Exercise brief>
Return every entry from the listing below unaltered.

Task inputs START

One subsystem of 1897016.0 (lanl/friendlyNets), a genome-scale metabolic model of Roseburia sp. CAG:10041_57: 12 reactions and 10 genes.
The model file names no subsystems; reactions are grouped by the subsystem or pathway that their identifiers have in BiGG, VMH, KEGG or MetaCyc.

- 2-C-methyl-D-erythritol4-phosphate + NADP <=> 1-deoxy-D-xylulose5-phosphate + NADPH + H+ in the cytosol. 1-Deoxy-D-xylulose-5-phosphate isomeroreductase (EC 1.1.1.267), encoded by OLA60111.1.
- CTP + 2-C-methyl-D-erythritol4-phosphate => PPi + 4--cytidine5-diphospho-2-C-methyl-D-erythritol in the cytosol. CTP: 2-C-Methyl-D-erythritol 4-phosphate cytidylyltransferase (EC 2.7.7.60), encoded by OLA57695.1 or OLA61847.1 or OLA61846.1.
- 4--cytidine5-diphospho-2-C-methyl-D-erythritol + ATP => ADP + H+ + 2-phospho-4--cytidine5-diphospho-2-C-methyl-D-erythritol in the cytosol. ATP:4-(Cytidine 5'-diphospho)-2-C-methyl-D-erythritol 2-phosphotransferase (EC 2.7.1.148), encoded by OLA61900.1.
- 2-phospho-4--cytidine5-diphospho-2-C-methyl-D-erythritol <=> 2-C-methyl-D-erythritol2-4-cyclodiphosphate + CMP in the cytosol. 2-Phospho-4-(cytidine 5'-diphospho)-2-C-methyl-D-erythritol CMP-lyase (cyclizing) (EC 4.6.1.12), encoded by OLA59157.1.
- 2 H+ + 2-C-methyl-D-erythritol2-4-cyclodiphosphate + 2 Reducedferredoxin => H2O + 1-Hydroxy-2-methyl-2-butenyl 4-diphosphate + 2 Oxidizedferredoxin in the cytosol. (E)-4-hydroxy-3-methylbut-2-en-1-yl-diphosphate:oxidized ferredoxinoxidoreductase (hydrating) (EC 1.17.7.1), no gene assigned.
- 1-Hydroxy-2-methyl-2-butenyl 4-diphosphate + NADH + H+ => H2O + NAD + DMAPP in the cytosol. 1-hydroxy-2-methyl-2-(E)-butenyl 4-diphosphate reductase (dmpp) (EC 1.17.1.2), encoded by OLA61560.1.
- Isopentenyldiphosphate <=> DMAPP in the cytosol. Isopentenyl-diphosphate delta3-delta2-isomerase (EC 5.3.3.2), encoded by OLA59340.1.
- Isopentenyldiphosphate + DMAPP => PPi + H+ + Geranyldiphosphate in the cytosol. Dimethylallyl-diphosphate:isopentenyl-diphosphate (EC 2.5.1.1), no gene assigned.
- Geranyldiphosphate + Isopentenyldiphosphate => PPi + H+ + Farnesyldiphosphate in the cytosol. Geranyl-diphosphate:isopentenyl-diphosphate geranyltrans-transferase (EC 2.5.1.10), encoded by OLA59569.1.
- 4 Isopentenyldiphosphate + Farnesyldiphosphate => 4 PPi + 4 H+ + all-trans-Heptaprenyl diphosphate in the cytosol. (2E,6E)-farnesyl-diphosphate:isopentenyl-diphosphate farnesyltranstransferase (adding 4 isopentenyl units) (EC 2.5.1.30), encoded by OLA62379.1.
- NADPH + H+ + 1-Hydroxy-2-methyl-2-butenyl 4-diphosphate => H2O + NADP + Isopentenyldiphosphate in the cytosol. isopentenyl-diphosphate:NAD(P)+ oxidoreductase (EC 1.17.1.2), encoded by OLA61560.1.
- 7 Isopentenyldiphosphate + trans,trans,cis-Geranylgeranyl diphosphate => 7 PPi + 7 H+ + Bactoprenyl diphosphate in the cytosol. (2E,6E)-farnesyl-diphosphate:isopentenyl-diphosphate cistransferase (adding 8 isopentenyl units) (EC 2.5.1.31), no gene assigned.

Genes: OLA60111.1, OLA59340.1, OLA59157.1, OLA61900.1, OLA61560.1, OLA57695.1, OLA61847.1, OLA61846.1, OLA59569.1, OLA62379.1

Subsystem: Terpenoid backbone biosynthesis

Task inputs END

Exercise result>
One subsystem of 1897016.0 (lanl/friendlyNets), a genome-scale metabolic model of Roseburia sp. CAG:10041_57: 12 reactions and 10 genes.
The model file names no subsystems; reactions are grouped by the subsystem or pathway that their identifiers have in BiGG, VMH, KEGG or MetaCyc.

- 2-C-methyl-D-erythritol4-phosphate + NADP <=> 1-deoxy-D-xylulose5-phosphate + NADPH + H+ in the cytosol. 1-Deoxy-D-xylulose-5-phosphate isomeroreductase (EC 1.1.1.267), encoded by OLA60111.1.
- CTP + 2-C-methyl-D-erythritol4-phosphate => PPi + 4--cytidine5-diphospho-2-C-methyl-D-erythritol in the cytosol. CTP: 2-C-Methyl-D-erythritol 4-phosphate cytidylyltransferase (EC 2.7.7.60), encoded by OLA57695.1 or OLA61847.1 or OLA61846.1.
- 4--cytidine5-diphospho-2-C-methyl-D-erythritol + ATP => ADP + H+ + 2-phospho-4--cytidine5-diphospho-2-C-methyl-D-erythritol in the cytosol. ATP:4-(Cytidine 5'-diphospho)-2-C-methyl-D-erythritol 2-phosphotransferase (EC 2.7.1.148), encoded by OLA61900.1.
- 2-phospho-4--cytidine5-diphospho-2-C-methyl-D-erythritol <=> 2-C-methyl-D-erythritol2-4-cyclodiphosphate + CMP in the cytosol. 2-Phospho-4-(cytidine 5'-diphospho)-2-C-methyl-D-erythritol CMP-lyase (cyclizing) (EC 4.6.1.12), encoded by OLA59157.1.
- 2 H+ + 2-C-methyl-D-erythritol2-4-cyclodiphosphate + 2 Reducedferredoxin => H2O + 1-Hydroxy-2-methyl-2-butenyl 4-diphosphate + 2 Oxidizedferredoxin in the cytosol. (E)-4-hydroxy-3-methylbut-2-en-1-yl-diphosphate:oxidized ferredoxinoxidoreductase (hydrating) (EC 1.17.7.1), no gene assigned.
- 1-Hydroxy-2-methyl-2-butenyl 4-diphosphate + NADH + H+ => H2O + NAD + DMAPP in the cytosol. 1-hydroxy-2-methyl-2-(E)-butenyl 4-diphosphate reductase (dmpp) (EC 1.17.1.2), encoded by OLA61560.1.
- Isopentenyldiphosphate <=> DMAPP in the cytosol. Isopentenyl-diphosphate delta3-delta2-isomerase (EC 5.3.3.2), encoded by OLA59340.1.
- Isopentenyldiphosphate + DMAPP => PPi + H+ + Geranyldiphosphate in the cytosol. Dimethylallyl-diphosphate:isopentenyl-diphosphate (EC 2.5.1.1), no gene assigned.
- Geranyldiphosphate + Isopentenyldiphosphate => PPi + H+ + Farnesyldiphosphate in the cytosol. Geranyl-diphosphate:isopentenyl-diphosphate geranyltrans-transferase (EC 2.5.1.10), encoded by OLA59569.1.
- 4 Isopentenyldiphosphate + Farnesyldiphosphate => 4 PPi + 4 H+ + all-trans-Heptaprenyl diphosphate in the cytosol. (2E,6E)-farnesyl-diphosphate:isopentenyl-diphosphate farnesyltranstransferase (adding 4 isopentenyl units) (EC 2.5.1.30), encoded by OLA62379.1.
- NADPH + H+ + 1-Hydroxy-2-methyl-2-butenyl 4-diphosphate => H2O + NADP + Isopentenyldiphosphate in the cytosol. isopentenyl-diphosphate:NAD(P)+ oxidoreductase (EC 1.17.1.2), encoded by OLA61560.1.
- 7 Isopentenyldiphosphate + trans,trans,cis-Geranylgeranyl diphosphate => 7 PPi + 7 H+ + Bactoprenyl diphosphate in the cytosol. (2E,6E)-farnesyl-diphosphate:isopentenyl-diphosphate cistransferase (adding 8 isopentenyl units) (EC 2.5.1.31), no gene assigned.

Genes: OLA60111.1, OLA59340.1, OLA59157.1, OLA61900.1, OLA61560.1, OLA57695.1, OLA61847.1, OLA61846.1, OLA59569.1, OLA62379.1

Subsystem: Terpenoid backbone biosynthesis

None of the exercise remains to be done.